Buchsgarten im Juni 2012

Der Beginn

Aber zurück ins Jahr 2009. Der Beginn war etwas unorthodox. Nicht die Pflanzflächen wurden vom Rasen befreit, sondern die künftigen Wege. Das Natursteinpflaster sollte aus unserem großen Vorrat an Feldsteinen entstehen.

Man beachte den hässlichen Lampenspargel in der Mitte. Grundstruktur des Wegs abstechen, Rasenplacken entfernen, etwas glätten und los geht es direkt mit der Steinlegerei in unseren sandigen Geestboden.  Zack, ist die hässliche Lampe weg und durch einen Bodenstrahler ersetzt worden. Dieser ist im Lauf der Jahre leider stromlos geworden, womöglich haben Mäuse das Zuführungskabel zerstört, aus der Fortsetzung nach hinten kommt nämlich auch kein Strom mehr.  Die größte Belohnung für die fleißige Steinsetzerin ist dann das Versenken des Buchsnachschubes im Boden. Angießen und einfach freuen. Nun wachst mal gut!

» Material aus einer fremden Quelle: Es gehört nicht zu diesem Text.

# Oxidative phosphorylation - Treponema pallidum subsp. pallidum Sea 81-4
KEGG pathway tpas00190
Organism: Treponema pallidum subsp. pallidum Sea 81-4 (Prokaryotes > Bacteria > Spirochaetota > Treponema)
Only part of this genome's gene assignments is listed here.
Class: Metabolism > Energy metabolism

[Genes]
  TPSea814_000426: V-type ATP synthase subunit A [K02117; EC 7.1.2.2, 7.2.2.1]
  TPSea814_000529: V-type ATP synthase subunit A [K02117; EC 7.1.2.2, 7.2.2.1]
  TPSea814_000429: V-type ATP synthase subunit I [K02123]
  TPSea814_000430: V-type ATP synthase subunit K [K02124]
  TPSea814_000531a: hypothetical protein [K02124]
EMBL GEMs Paenibacillus barengoltzii G22: Histidine metabolism
Organism: Paenibacillus barengoltzii G22
6 reactions and 9 genes.
The model file names no subsystems; reactions are grouped by the subsystem or pathway that their identifiers have in BiGG, VMH, KEGG or MetaCyc.

- H2O + L-Histidinol phosphate => L-Histidinol + Phosphate in the cytosol. Histidinol-phosphatase (EC 3.1.3.15), encoded by C812_RS02005 [WP_016311020_1] or WP_016313530.1 or hisJ [WP_016314041_1].
- H2O + L-Histidinol + 2 NAD+ => 3 H+ + L-Histidine + 2 NADH in the cytosol. Histidinol dehydrogenase (EC 1.1.1.23), encoded by hisD [WP_036625905_1].
- 1-(5-Phosphoribosyl)-5-[(5-phosphoribosylamino)methylideneamino]imidazole-4-carboxamide <=> 5-[(5-phospho-1-deoxyribulos-1-ylamino)methylideneamino]-1-(5-phosphoribosyl)imidazole-4-carboxamide in the cytosol. 1-(5-phosphoribosyl)-5-[(5-phosphoribosylamino)methylideneamino)imidazole-4-carboxamide isomerase (EC 5.3.1.16), encoded by hisA [WP_016314044_1].
- ATP + Alpha-D-Ribose 5-phosphate <=> AMP + H+ + 5-Phospho-alpha-D-ribose 1-diphosphate in the cytosol. Phosphoribosylpyrophosphate synthetase (EC 2.7.6.1), encoded by C812_RS21300 [WP_009226347_1] or C812_RS17740 [WP_016314040_1].
- ATP + 5-Phospho-alpha-D-ribose 1-diphosphate => Diphosphate + 1-(5-Phosphoribosyl)-ATP in the cytosol. ATP phosphoribosyltransferase (EC 2.4.2.17), encoded by WP_016314048.1.
- H2O + 1-(5-Phosphoribosyl)-ATP => H+ + Diphosphate + 1-(5-Phosphoribosyl)-AMP in the cytosol. Phosphoribosyl-ATP pyrophosphatase (EC 3.6.1.31), encoded by hisIE [WP_016314042_1].

Genes: WP_016314048.1, hisD, C812_RS02005, WP_016313530.1, hisJ, hisIE, hisA, C812_RS21300, C812_RS17740
Amino sugar and nucleotide sugar metabolism in Blautia hansenii (metagenomic species pangenome msp_0171)
Subsystem of Gut microbiome atlas model msp_0171, a genome-scale metabolic model of Blautia hansenii (metagenomic species pangenome msp_0171). It holds 20 reactions.
The model file names no subsystems; reactions are grouped by the subsystem or pathway that their identifiers have in BiGG, VMH, KEGG or MetaCyc.

1. Hexosaminidase, EC 3.2.1.52
   H2O + Chitobiose => 2 N-Acetyl-D-glucosamine  (cytosol)

2. Protein-N(pai)-phosphohistidine:sugar N(pai)-phosphotransferase, EC 2.7.1.69
   H+ + N-Acetyl-D-glucosamine + Protein N-pros-phosphohistidine => N-Acetyl-D-glucosamine 6-phosphate + Protein histidine  (cytosol)

3. N-Acetyl-D-glucosamine-6-phosphate amidohydrolase, EC 3.5.1.25
   H2O + N-Acetyl-D-glucosamine 6-phosphate => Acetate + D-Glucosamine phosphate  (cytosol)

4. D-Glucosamine-6-phosphate ketol-isomerase(deaminating), EC 3.5.99.6
   H2O + D-Glucosamine phosphate <=> NH3 + D-fructose-6-phosphate  (cytosol)

5. D-Glucosamine 1-phosphate 1,6-phosphomutase, EC 5.4.2.10, 5.4.2.2
   D-Glucosamine1-phosphate <=> D-Glucosamine phosphate  (cytosol)

6. N-Acetyl-D-glucosamine 6-phosphate 2-epimerase, EC 5.1.3.9
   N-Acetyl-D-glucosamine 6-phosphate <=> N-Acetylmannosamine 6-phosphate  (cytosol)

7. Protein-N(pai)-phosphohistidine:sugar N(pai)-phosphotransferase, EC 2.7.1.69
   N-Acetylmuramate + Protein N-pros-phosphohistidine <=> Protein histidine + MurNAc 6-phosphate  (cytosol)

8. N-acetylmuramate 6-phosphate hydrolase, EC 4.2.1.126
   H2O + MurNAc 6-phosphate => D-Lactate + N-Acetyl-D-glucosamine 6-phosphate  (cytosol)

9. N-Acetylneuraminate pyruvate-lyase, EC 4.1.3.3
   Neu5Ac <=> Pyruvate + N-Acetyl-D-mannosamine  (cytosol)

10. CDP-4-dehydro-3,6-dideoxy-D-glucose:NAD+ 3-oxydoreductase, EC 1.17.1.1
   NADH + H+ + CDP-4-dehydro-6-deoxy-D-glucose => H2O + NAD + CDP-4-dehydro-3,6-dideoxy-D-glucose  (cytosol)

11. CDP-4-dehydro-3,6-dideoxy-D-glucose:NADP+ 3-oxydoreductase, EC 1.17.1.1
   NADPH + H+ + CDP-4-dehydro-6-deoxy-D-glucose => H2O + NADP + CDP-4-dehydro-3,6-dideoxy-D-glucose  (cytosol)

12. Acetyl-CoA:D-glucosamine-1-phosphate N-acetyltransferase, EC 2.3.1.157, 2.3.1.4
   Acetyl-CoA + D-Glucosamine1-phosphate => CoA + H+ + N-Acetyl-D-glucosamine1-phosphate  (cytosol)

13. UTP:N-acetyl-alpha-D-glucosamine-1-phosphate uridylyltransferase, EC 2.7.7.23
   UTP + N-Acetyl-D-glucosamine1-phosphate <=> PPi + UDP-N-acetylglucosamine  (cytosol)

14. UDP-N-acetyl-D-glucosamine 2-epimerase, EC 5.1.3.14
   UDP-N-acetylglucosamine <=> UDP-N-acetyl-D-mannosamine  (cytosol)

15. rxn01953, EC 3.1.4.-, 5.1.3.14
   H2O + UDP-N-acetyl-D-mannosamine => UDP + N-Acetyl-D-mannosamine  (cytosol)

16. Phosphoenolpyruvate:UDP-N-acetyl-D-glucosamine, EC 2.5.1.7
   UDP-N-acetylglucosamine + Phosphoenolpyruvate <=> Phosphate + H+ + UDP-N-acetylglucosamine enolpyruvate  (cytosol)

17. UDP-N-acetylmuramate:NADP+ oxidoreductase, EC 1.1.1.158
   NADH + H+ + UDP-N-acetylglucosamine enolpyruvate => NAD + UDP-MurNAc  (cytosol)

18. UDP-N-acetylmuramate:NADP+ oxidoreductase, EC 1.1.1.158
   NADPH + H+ + UDP-N-acetylglucosamine enolpyruvate => NADP + UDP-MurNAc  (cytosol)

19. rxn04703, EC 1.1.1.-
   H2O + 2 NAD + UDP-N-acetyl-D-galactosamine => 2 NADH + 3 H+ + UDP-N-acetyl-D-galactosaminuronic acid  (cytosol)

20. rxn07474, EC 2.6.1.-
   2-Oxoglutarate + UDP-L-Ara4N => L-Glutamate + UDP-L-Ara4O  (cytosol)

Schön verteilen im Beet und dann mal ran. 

Der Weiterbau des Buchsgarten

Der Winter kommt, der Weiterbau pausiert. Im März 2010 geht es endlich weiter. So sieht es im Juli aus:Buchsgarten Juli 2010

Stück für Stück arbeite ich mich nach hinten vor, bis mir die Steine ausgehen.

Buchsgarten im Juli 2011, fast fertig! Den Querweg kann ich gerade noch fertigstellen, die letzte Gerade wird ersatzweise mit Quadersteinen belegt.

Feldsteinmangel und Müßiggang

Steine habe ich immer noch nicht genug gesammelt, aber manchmal will die Gärtnerin auch nur die schöne Stimmung am Abend genießen.

Abendstimmung Juli 2012

Fertigstellung

Ein Jahr später ist endlich auch das letzte Wegstück  mit Feldsteinen belegt und das Unkraut bahnt sich munter seinen Weg durch die Fugen.

Buchsgarten im Juni 2015

Die Freude am fertigen Buchsgarten überwiegt die jährliche Qual, die Fugen ein wenig von Quecken & Co. zu befreien. Links sieht man schon den Baubeginn des künftigen Senkgartens (Fläche abgeplackt).

Der neue “Nachbar”

Im Jahr 2017 wird nebenan der Senkgarten fertig, hier noch mit dem anfangs steril anmutenden neuen Schotter. Der Essigbaum steht noch, aber das wird “Sebastian” bald ändern.

Juli 2017

Auch im Hintergrund ist viel passiert. Die Buchenhecke vorm Gerätehaus wächst wunderbar, der Gemüsegarten ist mir eine Freude und überhaupt ist nun nicht mehr viel Platz im Garten.

Juni 2018

Ach ja, seit 2014 haben wir auch einen Naturteich, der hier nicht zu sehen ist. ich bin sehr zufrieden mit unserem Buchsgarten, auch wenn von den Rosen, die ihn zum Rosengarten machen sollten, nicht alle wirklich gut wachsen und einige bereits entfernt wurden.

Der Niedergang

In 2018 haben wir das erste Mal den Buchsbaumzünsler zu Besuch, minimale Fraßschäden sind zu sehen. Ich kontere mit Algenkalk, ein teures, staubiges und mühsames Unterfangen. Der Kalk hat dem Buchs vermutlich grundsätzlich gut getan und so retten wir uns ins Folgejahr

Juni 2019

Der Buchbaumzünsler schlägt zu

Wenn ich mit Algenkalk den Kampf hätte weiterführen wollen, hätten ich nach jedem Abwaschen durch Regengüsse neu kalken müssen, das steht in keinem Verhältnis. Der Rest Algenkalk ist aufgebraucht, der Zünsler lacht sich ins Fäustchen

das blanke Elend im August 2019

Zum Glück sind die Schäden in 2019 nur am kleinen Beet links hinter schlimmer, der Rest sieht noch einigermaßen aus.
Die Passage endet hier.